Why this matters: Research consistently shows that over 10+ years, most actively managed large cap funds fail to beat the Nifty 50 index after fees. If you can't beat the market, just own the market — at the lowest cost possible.
Top Index Funds — By Index Type
| Fund Name | Index Tracked | 5Y Return | Expense Ratio | Tracking Error | AUM |
|---|---|---|---|---|---|
| UTI Nifty 50 Index Fund – Direct | Nifty 50 | 17.1% | 0.18% | 0.03% | ₹21,400 Cr |
| HDFC Index Fund Nifty 50 – Direct | Nifty 50 | 17.0% | 0.20% | 0.04% | ₹18,200 Cr |
| Motilal Oswal Nifty Next 50 Index – Direct | Nifty Next 50 | 21.6% | 0.28% | 0.06% | ₹6,800 Cr |
| UTI Nifty 200 Momentum 30 Index – Direct | Nifty200 Momentum30 | 28.4% | 0.32% | 0.08% | ₹18,500 Cr |
| Motilal Oswal Nifty Midcap 150 Index – Direct | Nifty Midcap 150 | 27.2% | 0.30% | 0.07% | ₹8,900 Cr |
How to pick the right index fund
Since all Nifty 50 index funds buy the same stocks, the only differences are:
- Expense ratio: Lower is always better. UTI wins with 0.18%.
- Tracking error: How closely the fund matches the actual index. Under 0.05% is excellent. UTI and HDFC both nail this.
- AUM: Larger AUM means better liquidity and lower impact cost. Both UTI and HDFC are large enough.
Simple rule: Pick the fund with the lowest expense ratio and tracking error. For Nifty 50, UTI Index Fund is hard to beat.
Beyond Nifty 50 — smart index options
The index fund world has exploded beyond Nifty 50:
- Nifty Next 50: Companies ranked 51-100. More growth-oriented than Nifty 50, with higher volatility. Think of it as a "mid-large cap" index.

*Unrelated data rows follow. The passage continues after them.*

Pathway figure: Multifaceted antitumour mechanisms of Astragalus polysaccharides (APS) in liver cancer
Paper: Recent Advances in the Mechanisms and Applications of Astragalus Polysaccharides in Liver Cancer Treatment: An Overview. Wang Wang, et al. Molecules. 2025 Jul;30(13). PMC12250682, F7
Possible Homo sapiens genes, matched automatically to the figure's text: CCND1, BAX, CDH1, CDH2

Caption: Multifaceted antitumour mechanisms of Astragalus polysaccharides (APS) in liver cancer. This figure illustrates the diverse mechanisms through which APS exert antitumour effects in hepatocellular carcinoma (HCC). APS inhibit tumour proliferation by downregulating cyclin D1 and p53 and upregulating p21, leading to cell cycle arrest. They promote apoptosis via mitochondrial pathways, characterised by increased Bax, cytochrome c, and caspase-3 levels and reduced Bcl-2 expression. APS also suppress the epithelial–mesenchymal transition (EMT) and metastasis by upregulating E-cadherin and downregulating mesenchymal markers such as N-cadherin, vimentin, and TGF-β. Immunomodulatory effects include activation of CD8+ T cells and natural killer (NK) cells, increased secretion of IL-2 and IFN-γ, and reduced Treg activity. Furthermore, APS remodel the tumour microenvironment (TME) by repolarising TAMs from the protumour M2 phenotype to the antitumour M1 phenotype and downregulating angiogenic factors such as VEGF and HIF-1α. Together, these mechanisms position APS as promising multifunctional agents for integrative liver cancer therapy
ubiquitin carboxyl-terminal hydrolase 10
KEGG ortholog K11841
Symbol: USP10, UBP3
EC: 3.4.19.12

Pathways
* Mitophagy - yeast (map04139)

Functional classification
* KEGG Orthology (KO) > Brite Hierarchies > Protein families: metabolism > Peptidases and inhibitors
* KEGG Orthology (KO) > Brite Hierarchies > Protein families: genetic information processing > Ubiquitin system
* Enzymes > 3. Hydrolases > 3.4  Acting on peptide bonds (peptidases) > 3.4.19  Omega peptidases > 3.4.19.12  ubiquitinyl hydrolase 1
* Peptidases and inhibitors > Cysteine peptidases > Family C19: ubiquitin-specific protease family
* Ubiquitin system > Deubiquitinating enzyme (DUB) > Ubiquitin-specific proteases (UBPs) > UBP/USP

Genes in model organisms
* Homo sapiens (human): USP10
* Mus musculus (house mouse): Usp10
* Drosophila melanogaster (fruit fly): Usp10
* Saccharomyces cerevisiae (budding yeast): UBP3
* Arabidopsis thaliana (thale cress): UBP24
* Rattus norvegicus (rat): Usp10
* Danio rerio (zebrafish): usp10
* Schizosaccharomyces pombe (fission yeast): ubp3
* Oryza sativa japonica (Japanese rice): 4344181

Cross-references
* GO: 0004843

References
* Yuan J et al. USP10 regulates p53 localization and stability by deubiquitinating p53. Cell 140:384-96 (2010) doi:10.1016/j.cell.2009.12.032
* Liu J et al. Beclin1 controls the levels of p53 by regulating the deubiquitination activity of USP10 and USP13. Cell 147:223-34 (2011) doi:10.1016/j.cell.2011.08.037
* Cohen M et al. Ubp3 requires a cofactor, Bre5, to specifically de-ubiquitinate the COPII protein, Sec23. Nat Cell Biol 5:661-7 (2003) doi:10.1038/ncb1003
* Muller M et al. Synthetic quantitative array technology identifies the Ubp3-Bre5 deubiquitinase complex as a negative regulator of mitophagy. Cell Rep 10:1215-25 (2015) doi:10.1016/j.celrep.2015.01.044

- Nifty200 Momentum 30: Picks 30 stocks with the strongest price momentum from the top 200. Has outperformed Nifty 50 significantly but comes with higher volatility and the risk of momentum reversals.
- Nifty Midcap 150: Pure mid cap index. A passive alternative to active mid cap funds.

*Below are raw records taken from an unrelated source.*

Reaction catalysed:
- [mycoredoxin]-L-dithiol + a hydroperoxide = [mycoredoxin]-L-disulfide + an alcohol + H2O
Rhea reactions: [mycoredoxin]-L-dithiol + a hydroperoxide = [mycoredoxin]-L-disulfide + an alcohol + H2O (RHEA:62640)

Swiss-Prot proteins (3 in 3 organisms):
- Mycobacterium bovis (strain ATCC BAA-935 / AF2122/97): ahpE (P65689)
- Mycobacterium tuberculosis (strain ATCC 25618 / H37Rv): ahpE (P9WIE3)
- Mycobacterium tuberculosis (strain CDC 1551 / Oshkosh): ahpE (P9WIE2)

This is EC 1.11.1.29, mycoredoxin-dependent peroxiredoxin.
Class: Oxidoreductases (EC 1.-.-.-) > Acting on a peroxide as acceptor (EC 1.11.-.-) > Peroxidases (EC 1.11.1.-)
Comments:
- Peroxiredoxins (Prxs) are a ubiquitous family of antioxidant proteins.
- They can be divided into three classes: typical 2-Cys, atypical 2-Cys and 1-Cys peroxiredoxins.
- The peroxidase reaction comprises two steps centered around a redox-active cysteine called the peroxidatic cysteine.
- All three peroxiredoxin classes have the first step in common, in which the peroxidatic cysteine attacks the peroxide substrate and is oxidized to S-hydroxycysteine (a sulfenic acid).
- The second step of the peroxidase reaction, the regeneration of cysteine from S-hydroxycysteine, distinguishes the three peroxiredoxin classes.
- For typical 2-Cys Prxs, in the second step, the peroxidatic S-hydroxycysteine from one subunit is attacked by the 'resolving' cysteine located in the C-terminus of the second subunit, to form an intersubunit disulfide bond, which is then reduced by one of several cell-specific thiol-containing reductants completing the catalytic cycle.
- In the atypical 2-Cys Prxs, both the peroxidatic cysteine and its resolving cysteine are in the same polypeptide, so their reaction forms an intrachain disulfide bond.
- The 1-Cys Prxs conserve only the peroxidatic cysteine, so its regeneration involves direct interaction with a reductant molecule.
- Mycoredoxin-dependent enzymes are found in Mycobacteria.
- Following the reduction of the substrate, the sulfenic acid derivative of the peroxidatic cysteine forms a protein mixed disulfide with the N-terminal cysteine of mycoredoxin, which is then reduced by the C-terminal cysteine of mycoredoxin, restoring the peroxiredoxin to active state and resulting in an intra-protein disulfide in mycoredoxin.
- The disulfide is eventually reduced by mycothiol.
- Formerly EC 1.11.1.15.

Part 2: ELSS (Tax Saving Funds)
What is ELSS?
ELSS is a category of equity mutual funds that gives you a tax deduction under Section 80C of the Income Tax Act. You can claim up to ₹1.5 lakh/year in deductions, saving up to ₹46,800 in tax (at the 30% + cess bracket).
The trade-off: each SIP installment has a 3-year lock-in period. Money invested in April 2026 can only be redeemed after April 2029.
Important note: If you've opted for the New Tax Regime, Section 80C deductions don't apply — ELSS offers no tax benefit. In that case, skip ELSS and invest in regular equity funds or index funds instead.
Top 5 ELSS Funds
| Fund Name | 5Y Return (CAGR) | Expense Ratio | AUM | Style |
|---|---|---|---|---|
| SBI Long Term Equity Fund – Direct | 21.4% | 0.72% | ₹28,600 Cr | Multi-cap blend |
| Parag Parikh Tax Saver Fund – Direct | 23.8% | 0.65% | ₹4,200 Cr | Flexi cap + international |
| Canara Robeco ELSS Tax Saver – Direct | 20.2% | 0.42% | ₹9,800 Cr | Consistent compounder |
| HDFC ELSS Tax Saver Fund – Direct | 22.1% | 0.79% | ₹16,400 Cr | Value-oriented |
| Mirae Asset ELSS Tax Saver – Direct | 20.8% | 0.56% | ₹25,100 Cr | Growth at reasonable price |
Choosing the right ELSS
- Treat it as an equity fund first: Don't pick an ELSS just for the tax benefit. You're locking money for 3 years — pick a fund you'd invest in even without the tax angle.
- Parag Parikh stands out: It's the only ELSS with international diversification (Alphabet, Microsoft). At 23.8% CAGR and 0.65% expense ratio, it's a strong all-rounder.
- Canara Robeco for consistency: Lowest expense ratio (0.42%) and a track record of being in the top quartile across time periods. Not the flashiest but incredibly reliable.
- Don't invest more than ₹1.5 lakh/year: ELSS only saves tax on the first ₹1.5 lakh. Beyond that, it's just an equity fund with a lock-in — no advantage.
Index Fund vs ELSS — Which Do You Need?
| Situation | Choose |
|---|---|
| You're on the Old Tax Regime and haven't used your full 80C limit | ELSS (₹1.5L/year) + Index funds for the rest |
| You're on the New Tax Regime | Index funds only (ELSS has no tax benefit) |
| You want the lowest cost equity exposure | Nifty 50 index fund |
| You want a single fund portfolio | Nifty200 Momentum 30 or Nifty Next 50 index fund |
| You believe active managers can add value | ELSS (actively managed) for the 80C portion |
The Right Allocation
In our financial planner, index funds and ELSS typically fall under the "Others" allocation. A common setup:
- ₹1.5 lakh/year in ELSS (₹12,500/month SIP) if you're on the Old Tax Regime
- Core portfolio in Nifty 50 index fund — 30-50% of equity allocation
- Satellite allocation in Nifty Next 50 or Momentum index for higher growth
The beauty of index funds: set up a SIP and literally forget about it for 10 years. No fund manager changes to worry about, no style drift, no surprises.